TASK:
Please reproduce exactly the line that carries "6) Phosphoenolpyruvate <=>" and all remaining lines through the last line of the data, and write nothing else.

DATA:
Entner-Doudoroff pathway, glucose-6P => glyceraldehyde-3P + pyruvate (module M00008, complete in this genome):
1) beta-D-Glucose 6-phosphate <=> D-Glucono-1,5-lactone 6-phosphate. Reaction R02736 (zwf), as in step 1 of module M00004.
2) D-Glucono-1,5-lactone 6-phosphate <=> 6-Phospho-D-gluconate. Reaction R02035 (pgl), as in step 2 of module M00004.
3) 6-Phospho-D-gluconate <=> 2-Dehydro-3-deoxy-6-phospho-D-gluconate. 6-Phospho-D-gluconate <=> 2-Dehydro-3-deoxy-6-phospho-D-gluconate + H2O (R02036, EC 4.2.1.12). Catalysed by phosphogluconate dehydratase: D0Y50_10975.
4) 2-Dehydro-3-deoxy-6-phospho-D-gluconate <=> D-Glyceraldehyde 3-phosphate + Pyruvate (R05605, EC 4.1.2.14). Catalysed by 2-dehydro-3-deoxyphosphogluconate aldolase / (4S)-4-hydroxy-2-oxoglutarate aldolase: D0Y50_10965, eda (D0Y50_18845).

Assimilatory sulfate reduction, sulfate => H2S (module M00176, complete in this genome):
1) Sulfate <=> Adenylyl sulfate. ATP + Sulfate <=> Diphosphate + Adenylyl sulfate (R00529, EC 2.7.7.4). Catalysed by sulfate adenylyltransferase subunit 1: cysN (D0Y50_05585); sulfate adenylyltransferase subunit 2: cysD (D0Y50_05600).
2) Adenylyl sulfate <=> 3'-Phosphoadenylyl sulfate. ATP + Adenylyl sulfate <=> ADP + 3'-Phosphoadenylyl sulfate (R00509, EC 2.7.1.25). Catalysed by adenylylsulfate kinase: cysC (D0Y50_05595).
3) 3'-Phosphoadenylyl sulfate <=> Sulfite. Thioredoxin + 3'-Phosphoadenylyl sulfate <=> Thioredoxin disulfide + Sulfite + Adenosine 3',5'-bisphosphate (R02021, EC 1.8.4.8). Catalysed by phosphoadenosine phosphosulfate reductase: D0Y50_15995.
4) Sulfite <=> Hydrogen sulfide. Hydrogen sulfide + 3 NADP+ + 3 H2O <=> Sulfite + 3 NADPH + 3 H+ (R00858, EC 1.8.1.2). Catalysed by sulfite reductase (NADPH) flavoprotein alpha-component: D0Y50_16005; sulfite reductase (NADPH) hemoprotein beta-component: cysI (D0Y50_16000).

Reductive pentose phosphate cycle (Calvin cycle) (module M00165, partly present):
1) CO2 + D-Ribulose 1,5-bisphosphate <=> 3-Phospho-D-glycerate. Reaction R00024. No gene of this genome is placed on this step.
2) 3-Phospho-D-glycerate <=> 3-Phospho-D-glyceroyl phosphate. ATP + 3-Phospho-D-glycerate <=> ADP + 3-Phospho-D-glyceroyl phosphate (R01512, EC 2.7.2.3). Catalysed by phosphoglycerate kinase: pgk (D0Y50_03480).
3) 3-Phospho-D-glyceroyl phosphate <=> D-Glyceraldehyde 3-phosphate. D-Glyceraldehyde 3-phosphate + Orthophosphate + NAD+ <=> 3-Phospho-D-glyceroyl phosphate + NADH + H+ (R01061, EC 1.2.1.12). Catalysed by glyceraldehyde 3-phosphate dehydrogenase (phosphorylating): D0Y50_10920, gap (D0Y50_10955).
4) D-Glyceraldehyde 3-phosphate <=> Glycerone phosphate (R01015, EC 5.3.1.1). Catalysed by triosephosphate isomerase (TIM): D0Y50_08680.
5) D-Glyceraldehyde 3-phosphate + Glycerone phosphate <=> D-Fructose 1,6-bisphosphate. D-Fructose 1,6-bisphosphate <=> Glycerone phosphate + D-Glyceraldehyde 3-phosphate (R01068, EC 4.1.2.13). Catalysed by fructose-bisphosphate aldolase, class I: D0Y50_03485.
6) D-Fructose 1,6-bisphosphate <=> D-Fructose 6-phosphate. D-Fructose 1,6-bisphosphate + H2O <=> D-Fructose 6-phosphate + Orthophosphate (R00762, EC 3.1.3.11). Catalysed by fructose-1,6-bisphosphatase I: D0Y50_18365.
7) D-Fructose 6-phosphate + D-Glyceraldehyde 3-phosphate <=> D-Erythrose 4-phosphate + D-Xylulose 5-phosphate. Reaction R01067 (tkt), as in step 8 of module M00004.
8) D-Erythrose 4-phosphate + Glycerone phosphate <=> Sedoheptulose 1,7-bisphosphate. Sedoheptulose 1,7-bisphosphate <=> Glycerone phosphate + D-Erythrose 4-phosphate (R01829, EC 4.1.2.13). Catalysed by fructose-bisphosphate aldolase, class I: D0Y50_03485.
9) From the product of step 7: D-Erythrose 4-phosphate + D-Fructose 6-phosphate <=> Sedoheptulose 7-phosphate + D-Glyceraldehyde 3-phosphate. Reaction R08575 (tal), as in step 7 of module M00004.
10) From the product of step 8: Sedoheptulose 1,7-bisphosphate <=> Sedoheptulose 7-phosphate. Reaction R01845. No gene of this genome is placed on this step.
11) Sedoheptulose 7-phosphate + D-Glyceraldehyde 3-phosphate <=> D-Ribose 5-phosphate + D-Xylulose 5-phosphate. Reaction R01641 (tkt), as in step 6 of module M00004.
12) D-Ribose 5-phosphate <=> D-Ribulose 5-phosphate. Reaction R01056 (rpiA), as in step 5 of module M00004.
13) From the product of step 11: D-Xylulose 5-phosphate <=> D-Ribulose 5-phosphate. Reaction R01529 (D0Y50_01665), as in step 4 of module M00004.
14) D-Ribulose 5-phosphate <=> D-Ribulose 1,5-bisphosphate. ATP + D-Ribulose 5-phosphate <=> ADP + D-Ribulose 1,5-bisphosphate (R01523, EC 2.7.1.19). Catalysed by phosphoribulokinase: D0Y50_00790.

Reductive citrate cycle (Arnon-Buchanan cycle) (module M00173, partly present):
1) Acetyl-CoA <=> Pyruvate. Reaction R01196 or R10866. No gene of this genome is placed on this step.
2) Pyruvate <=> Phosphoenolpyruvate. ATP + Pyruvate + H2O <=> AMP + Phosphoenolpyruvate + Orthophosphate (R00199, EC 2.7.9.2). Catalysed by pyruvate, water dikinase: D0Y50_11180.
3) Phosphoenolpyruvate <=> Oxaloacetate. Orthophosphate + Oxaloacetate <=> H2O + Phosphoenolpyruvate + CO2 (R00345, EC 4.1.1.31). Catalysed by phosphoenolpyruvate carboxylase: D0Y50_16315.
4) Oxaloacetate <=> (S)-Malate. Reaction R00342 (D0Y50_16330), as in step 8 of module M00982.
5) (S)-Malate <=> Fumarate. Reaction R01082 (D0Y50_09330, D0Y50_11675), as in step 7 of module M00982.
6) Fumarate <=> Succinate. Reaction R02164 (D0Y50_08950, D0Y50_08955, sdhC, sdhD), as in step 6 of module M00982.
7) Succinate <=> Succinyl-CoA. ATP + Succinate + CoA <=> ADP + Orthophosphate + Succinyl-CoA (R00405, EC 6.2.1.5). Catalysed by succinyl-CoA synthetase alpha subunit: D0Y50_08975; succinyl-CoA synthetase beta subunit: D0Y50_08970.
8) Succinyl-CoA <=> 2-Oxoglutarate. Reaction R01197. No gene of this genome is placed on this step.
9) 2-Oxoglutarate <=> Isocitrate. Isocitrate + NADP+ <=> 2-Oxoglutarate + CO2 + NADPH + H+ (R00267, EC 1.1.1.42). Catalysed by isocitrate dehydrogenase: D0Y50_11055.
10) Isocitrate <=> cis-Aconitate. Isocitrate <=> cis-Aconitate + H2O (R01900, EC 4.2.1.3). Catalysed by aconitate hydratase 2 / 2-methylisocitrate dehydratase: acnB; aconitate hydratase A / 2-methylisocitrate dehydratase: acnA.
11) cis-Aconitate <=> Citrate. Citrate <=> cis-Aconitate + H2O (R01325, EC 4.2.1.3). Catalysed by aconitate hydratase 2 / 2-methylisocitrate dehydratase: acnB; aconitate hydratase A / 2-methylisocitrate dehydratase: acnA.
12) Citrate <=> (3S)-Citryl-CoA. Reaction R01322. No gene of this genome is placed on this step.
13) (3S)-Citryl-CoA <=> Oxaloacetate + Acetyl-CoA. Reaction R00354. No gene of this genome is placed on this step.

Formaldehyde assimilation, serine pathway (module M00346, partly present):
1) Glycine <=> L-Serine. 5,10-Methylenetetrahydrofolate + Glycine + H2O <=> Tetrahydrofolate + L-Serine (R00945, EC 2.1.2.1). Catalysed by glycine hydroxymethyltransferase: D0Y50_13030.
2) L-Serine <=> Hydroxypyruvate. L-Serine + Glyoxylate <=> Hydroxypyruvate + Glycine (R00588, EC 2.6.1.45). Catalysed by alanine-glyoxylate transaminase / serine-glyoxylate transaminase / serine-pyruvate transaminase: D0Y50_09380.
3) Hydroxypyruvate <=> D-Glycerate. D-Glycerate + NAD+ <=> Hydroxypyruvate + NADH + H+ (R01388, EC 1.1.1.29). Catalysed by glycerate dehydrogenase: D0Y50_00280.
4) D-Glycerate <=> 2-Phospho-D-glycerate. D-Glycerate + ATP <=> 2-Phospho-D-glycerate + ADP (R08572, EC 2.7.1.165). Catalysed by glycerate 2-kinase: D0Y50_14370.
5) 2-Phospho-D-glycerate <=> Phosphoenolpyruvate. 2-Phospho-D-glycerate <=> Phosphoenolpyruvate + H2O (R00658, EC 4.2.1.11). Catalysed by enolase 1/2/3: D0Y50_03990.
6) Phosphoenolpyruvate <=> Oxaloacetate. Reaction R00345 (D0Y50_16315), as in step 3 of module M00173.
7) Oxaloacetate <=> (S)-Malate. Reaction R00342 (D0Y50_16330), as in step 8 of module M00982.
8) (S)-Malate <=> L-Malyl-CoA. Reaction R01256. No gene of this genome is placed on this step.
9) L-Malyl-CoA <=> Glyoxylate. Reaction R00473. No gene of this genome is placed on this step.
10) Glyoxylate <=> Glycine. Reaction R00588 (D0Y50_09380), as in step 2 of module M00346.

TASK SOLUTION:
6) Phosphoenolpyruvate <=> Oxaloacetate. Reaction R00345 (D0Y50_16315), as in step 3 of module M00173.
7) Oxaloacetate <=> (S)-Malate. Reaction R00342 (D0Y50_16330), as in step 8 of module M00982.
8) (S)-Malate <=> L-Malyl-CoA. Reaction R01256. No gene of this genome is placed on this step.
9) L-Malyl-CoA <=> Glyoxylate. Reaction R00473. No gene of this genome is placed on this step.
10) Glyoxylate <=> Glycine. Reaction R00588 (D0Y50_09380), as in step 2 of module M00346.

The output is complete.